Chef Bella Lopez's twist on a classic Mexican soup will heal you from the inside out. Packed with three types of chiles and 20 cloves of garlic, this soul-warming pozole is perfect for the fall and winter months. Grab a bowl and top with all of your favorite garnishes, like cabbage, dried oregano, and lime juice.

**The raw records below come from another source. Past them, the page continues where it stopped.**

MapMan bin: Protein biosynthesis > translation elongation > eEF2 mRNA-translocation factor activity > regulatory eEF2 diphthamide-modification > diphthamide biosynthesis protein (DPH1)
Species: Coffea canephora
Database: MapMan bin assignment (PLAZA 5.0)
Identifier: 17.5.2.2.1
Parent terms: is a Protein biosynthesis > translation elongation > eEF2 mRNA-translocation factor activity > regulatory eEF2 diphthamide-modification

Genes assigned to this bin (1):
- Cc08_g03820
Pathway: map04900 - Culex pipiens pallens (northern house mosquito)
KEGG pathway cpii04900
Organism: Culex pipiens pallens (northern house mosquito) (Eukaryotes > Animals > Insects > Diptera)

[Genes]
120432614: 3beta-hydroxy-Delta5-steroid dehydrogenase / steroid Delta-isomerase [K00070; EC 1.1.1.145, 5.3.3.1]
120413633: sepiapterin reductase-like [K00072; EC 1.1.1.153]
120429870: sepiapterin reductase-like [K00072; EC 1.1.1.153]
Dhpr (120417010): dihydropteridine reductase [K00357; EC 1.5.1.34]
ple (120412867): tyrosine 3-monooxygenase isoform X1 [K00501; EC 1.14.16.2]
Pi3K92E (120414150): phosphatidylinositol 4,5-bisphosphate 3-kinase catalytic subunit beta isoform [K00922; EC 2.7.1.153]
120422504: lipase 1-like [K01052; EC 3.1.1.13]
120423521: lipase 3-like [K01052; EC 3.1.1.13]
120423522: lipase 3-like [K01052; EC 3.1.1.13]
120423523: lipase 1-like [K01052; EC 3.1.1.13]
120423553: lipase 1-like [K01052; EC 3.1.1.13]
120423573: lipase 3-like [K01052; EC 3.1.1.13]
120423583: lipase 1-like [K01052; EC 3.1.1.13]
120423593: lipase 3-like [K01052; EC 3.1.1.13]
120432028: lipase 3-like [K01052; EC 3.1.1.13]
Pu (120423185): GTP cyclohydrolase 1 isoform X1 [K01495; EC 3.5.4.16]
120415536: aromatic-L-amino-acid decarboxylase-like isoform X1 [K01593; EC 4.1.1.28, 4.1.1.105]
purple (120428540): 6-pyruvoyl tetrahydrobiopterin synthase [K01737; EC 4.2.3.12, 4.1.2.50]
Pi3K21B (120413155): phosphatidylinositol 3-kinase regulatory subunit alpha isoform X1 [K02649]
sgg (120415202): glycogen synthase kinase-3 beta isoform X1 [K03083; EC 2.7.11.26]
120419254: heat shock 70 kDa protein cognate 4 [K03283]
Hsc70-2 (120420165): heat shock 70 kDa protein cognate 2 [K03283]
120422142: heat shock protein 70 A2-like [K03283]
120425238: heat shock 70 kDa protein cognate 4-like [K03283]
120426202: heat shock 70 kDa protein cognate 4-like [K03283]
120432512: heat shock protein 70 B2 [K03283]
120432516: heat shock protein 70 B2 [K03283]
120432517: heat shock protein 70 B2 [K03283]
120413219: heat shock protein 83-like [K04079]
120413220: heat shock protein 83 [K04079]
Dop2R (120413700): dopamine D2-like receptor isoform X1 [K04145]
TkR86C (120432493): tachykinin-like peptides receptor 86C [K04224]
Lgr1 (120425720): thyrotropin receptor [K04249]
120413063: gonadotropin-releasing hormone receptor [K04280]
AkhR (120427012): adipokinetic hormone/corazonin-related peptide receptor variant I isoform X1 [K04280]
Dsor1 (120413685): dual specificity mitogen-activated protein kinase kinase dSOR1 [K04368; EC 2.7.12.2]
rl (120415489): mitogen-activated protein kinase 1 [K04371; EC 2.7.11.24]
crc (120427768): activating transcription factor of chaperone isoform X1 [K04374]
hop (120428678): tyrosine-protein kinase hopscotch [K04447; EC 2.7.10.2]
Jra (120418815): transcription factor Jra [K04448]
Akt (120414803): RAC serine/threonine-protein kinase [K04456; EC 2.7.11.1]
nej (120414169): histone lysine acetyltransferase CREBBP isoform X1 [K04498; EC 2.3.1.48]
Med (120427431): mothers against decapentaplegic homolog 4 isoform X3 [K04501]
Galphao (120431056): G protein alpha o subunit isoform X1 [K04534]
120413262: guanine nucleotide-binding protein subunit beta-1-like [K04536]
120413269: guanine nucleotide-binding protein subunit beta-1 [K04536]
128093532: guanine nucleotide-binding protein subunit beta-1 [K04536]
Gbeta5 (120421375): guanine nucleotide-binding protein subunit beta-5 [K04539]
Ggamma30A (120419674): guanine nucleotide-binding protein subunit gamma-e isoform X1 [K04547]
120422320: diuretic hormone receptor-like isoform X1 [K04578]
120422324: diuretic hormone receptor-like isoform X1 [K04578]
Galphai (120413245): G protein alpha i subunit [K04630]
Galphas (128092630): guanine nucleotide-binding protein G(s) subunit alpha [K04632]
Galphaq (120423176): G protein alpha q subunit isoform X1 [K04634]
Smr (120421370): uncharacterized protein LOC120421370 [K04650]
sax (120423497): activin receptor type-1 isoform X1 [K04675; EC 2.7.11.30]
slo (120425424): calcium-activated potassium channel slowpoke isoform X1 [K04936]
trp (120417027): transient receptor potential protein isoform X1 [K04967]
Trpgamma (120420517): transient receptor potential-gamma protein isoform X1 [K04967]
120412361: gamma-aminobutyric acid receptor alpha-like [K05175]
120421044: gamma-aminobutyric acid receptor subunit alpha-6 [K05175]
Rdl (120412863): gamma-aminobutyric acid receptor subunit beta isoform X1 [K05181]
Lcch3 (120421066): gamma-aminobutyric acid receptor subunit beta-like [K05181]
120412871: glutamate receptor 1-like isoform X1 [K05199]
Nmdar1 (120431529): glutamate [NMDA] receptor subunit 1 [K05208]
Nmdar2 (120413334): glutamate receptor ionotropic, NMDA 2B [K05210]
norpA (120414366): 1-phosphatidylinositol 4,5-bisphosphate phosphodiesterase isoform X1 [K05858; EC 3.1.4.11]
Plc21C (120422037): 1-phosphatidylinositol 4,5-bisphosphate phosphodiesterase classes I and II isoform X1 [K05858; EC 3.1.4.11]
HDAC1 (120414203): histone deacetylase HDAC1 [K06067; EC 3.5.1.98]
Hsl (120417328): hormone-sensitive lipase [K07188; EC 3.1.1.79]
120422531: sterol regulatory element-binding protein 1-like [K07197]
120424177: sterol regulatory element-binding protein 2-like [K07197]
120412498: serine/threonine-protein kinase Tor-like [K07203; EC 2.7.11.1]
120417544: serine/threonine-protein kinase Tor-like [K07203; EC 2.7.11.1]
120418321: tubulin beta chain-like [K07375]
120420744: tubulin beta chain-like isoform X1 [K07375]
120425394: tubulin beta-3 chain [K07375]
120428195: tubulin beta-1 chain [K07375]
rut (120420252): Ca(2+)/calmodulin-responsive adenylate cyclase isoform X1 [K08041; EC 4.6.1.1]
Adcy2 (120425270): adenylate cyclase type 2 isoform X1 [K08042; EC 4.6.1.1]
Ac3 (120422382): adenylate cyclase type 3 [K08043; EC 4.6.1.1]
Adcy8 (120415895): adenylyl cyclase 78C [K08048; EC 4.6.1.1]
Ac13E (120416886): adenylate cyclase type 9 isoform X2 [K08049; EC 4.6.1.1]
kar (120415669): monocarboxylate transporter 10 [K08187]
Hr38 (120422518): probable nuclear hormone receptor HR38 isoform X1 [K08558]
120418168: uncharacterized protein LOC120418168 isoform X1 [K09048]
CrebA (120426384): cyclic AMP response element-binding protein A [K09048]
120425706: GATA-binding factor A isoform X1 [K09183]
scro (120424039): homeobox protein Nkx-2.4 isoform X1 [K09342]
Lim3 (120415549): LIM/homeobox protein Lhx3 isoform X1 [K09374]
120414589: forkhead box protein S1-like [K09405]
120414973: G1/S-specific cyclin-D2-like [K10151]
120421074: G1/S-specific cyclin-D2 [K10151]
120432262: signal transducer and transcription activator-like [K11224]
Stat92E (120432275): signal transducer and transcription activator isoform X1 [K11224]
120424565: estradiol 17-beta-dehydrogenase 8 [K13370; EC 1.1.1.62, 1.1.1.239]
Duox (120422785): dual oxidase [K13411; EC 1.6.3.1, 1.11.1.-]
put (120419281): activin receptor type-2B [K13596; EC 2.7.11.30]
120428790: bombyxin B-1 homolog [K13769]
120412642: protein croquemort-like [K13885]
120413108: protein peste-like [K13885]
santa-maria (120413669): protein peste [K13885]
120419421: sensory neuron membrane protein 1-like [K13885]
emp (120424220): scavenger receptor class B member 1 isoform X1 [K13885]
120426233: scavenger receptor class B member 1 [K13885]
120427693: protein croquemort-like [K13885]
120427697: protein croquemort-like [K13885]
MED1 (120429115): mediator of RNA polymerase II transcription subunit 1 isoform X1 [K15144]
MED14 (120424829): mediator of RNA polymerase II transcription subunit 14 isoform X1 [K15156]
chico (120414058): insulin receptor substrate 1 isoform X4 [K16172]
120414576: chaoptin-like isoform X1 [K17256]
120422030: transcription factor GATA-4 isoform X1 [K17894]
120426396: GATA-binding factor C-like isoform X1 [K17894]
120424148: inhibin beta chain-like [K22687]
Smox (120419383): mothers against decapentaplegic homolog 3 [K23605]
112. murein D,D-carboxypeptidase (murein5p4p) (periplasm), EC 3.4.16.4
   H2O + two linked disacharide pentapeptide and tetrapeptide murein units (uncrosslinked, middle of chain) <=> D-Alanine + two linked disacharide tetrapeptide murein units (uncrosslinked, middle of chain)  (cytosol)

113. murein D,D-carboxypeptidase (murein5p3p) (periplasm), EC 3.4.16.4
   H2O + two linked disacharide pentapeptide and tripeptide murein units (uncrosslinked, middle of chain) <=> D-Alanine + two linked disacharide tetrapeptide and tripeptide murein units (uncrosslinked, middle of chain)  (cytosol)

114. murein L,D-carboxypeptidase (murein4p4p) (periplasm), EC 3.4.17.13
   H2O + two linked disacharide tetrapeptide murein units (uncrosslinked, middle of chain) <=> D-Alanine + two linked disacharide tetrapeptide and tripeptide murein units (uncrosslinked, middle of chain)  (cytosol)

115. murein L,D-carboxypeptidase (murein4p3p) (periplasm), EC 3.4.17.13
   H2O + two linked disacharide tetrapeptide and tripeptide murein units (uncrosslinked, middle of chain) <=> D-Alanine + two linked disacharide tripeptide murein units (uncrosslinked, middle of chain)  (cytosol)

116. murein D,D-endopeptidase (murein5px4p) (periplasm)
   H2O + two disacharide linked murein units, pentapeptide crosslinked tetrapeptide (A2pm->D-ala) (middle of chain) <=> two linked disacharide pentapeptide and tetrapeptide murein units (uncrosslinked, middle of chain)  (cytosol)

117. L-iditol:NAD+ 2-oxidoreductase, EC 1.1.1.14
   NADH + H+ + L-Sorbose => NAD + L-Iditol  (cytosol)

118. CoA:NADP+ oxidoreductase, EC 1.8.1.14
   NADPH + H+ + CoA-disulfide => NADP + 2 CoA  (cytosol)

You can find all of the ingredients at your local Walmart. #WalmartPartner

Tasty Team
Total Time

1 hr 45 min

1 hr 45 min

Prep Time

15 minutes

15 min

Cook Time

1 hr 30 min

1 hr 30 min

Pork Pozole Rojo
Total Time

1 hr 45 min

1 hr 45 min

Prep Time

15 minutes

15 min

Cook Time

1 hr 30 min

1 hr 30 min

Ingredients

for 6 Servings

  • 1 white onion
  • 20 garlic cloves
  • 1 dried ancho chile, seeds and stems removed
  • 6 dried arbol chiles, seeds and stems removed
  • 4 dried japones chiles, seeds and stems removed
  • 4 dried guajillo chiles, seeds and stems removed
  • 12 cups water, plus more as needed
  • 1 ½ lb pork stew meat
  • ½ tablespoon kosher salt, plus more to taste
  • 1 dried bay leaf
  • 1 tablespoon minced garlic
  • 2 15.5-ounce cans Great Value™ Hominys

For Garnish

  • shredded cabbage
  • mexican oregano
  • Lime wedge

Nutrition Info

  • Calories 217
  • Fat 10g
  • Carbs 17g
  • Fiber 16g
  • Sugar 3g
  • Protein 16g

Estimated values based on one serving size.

Preparation

  1. Cut the onion in half. Dice one half and cut the other half into quarters.
  2. In a medium pot, combine the quartered onion, whole garlic cloves, a pinch of salt, and the ancho, arbol, japones and guajillo chiles with enough water to cover and bring to a boil over medium heat. Cook until the chiles are tender, about 30 minutes.
  3. Transfer the chiles, onion, and garlic from the pot to a blender. Add 1 cup of the chile cooking liquid and blend until smooth, 2-3 minutes. Strain the puréed chiles through a fine-mesh sieve into a medium bowl to remove any solids.
  4. In a large pot, combine 12-18 cups of water, the pork, diced onion, salt, bay leaf, and minced garlic. Bring to a simmer over medium-low heat and cook until the meat is cooked through, about 30 minutes.
  5. Pour the puréed chiles into the pot with the pork. Stir in the hominy, then cover and simmer for about 45 minutes, or until the pork is tender. Season with salt to taste.
  6. Ladle the hot pozole into bowls and top with shredded cabbage and Mexican oregano. Serve with lime wedges alongside.
  7. Enjoy!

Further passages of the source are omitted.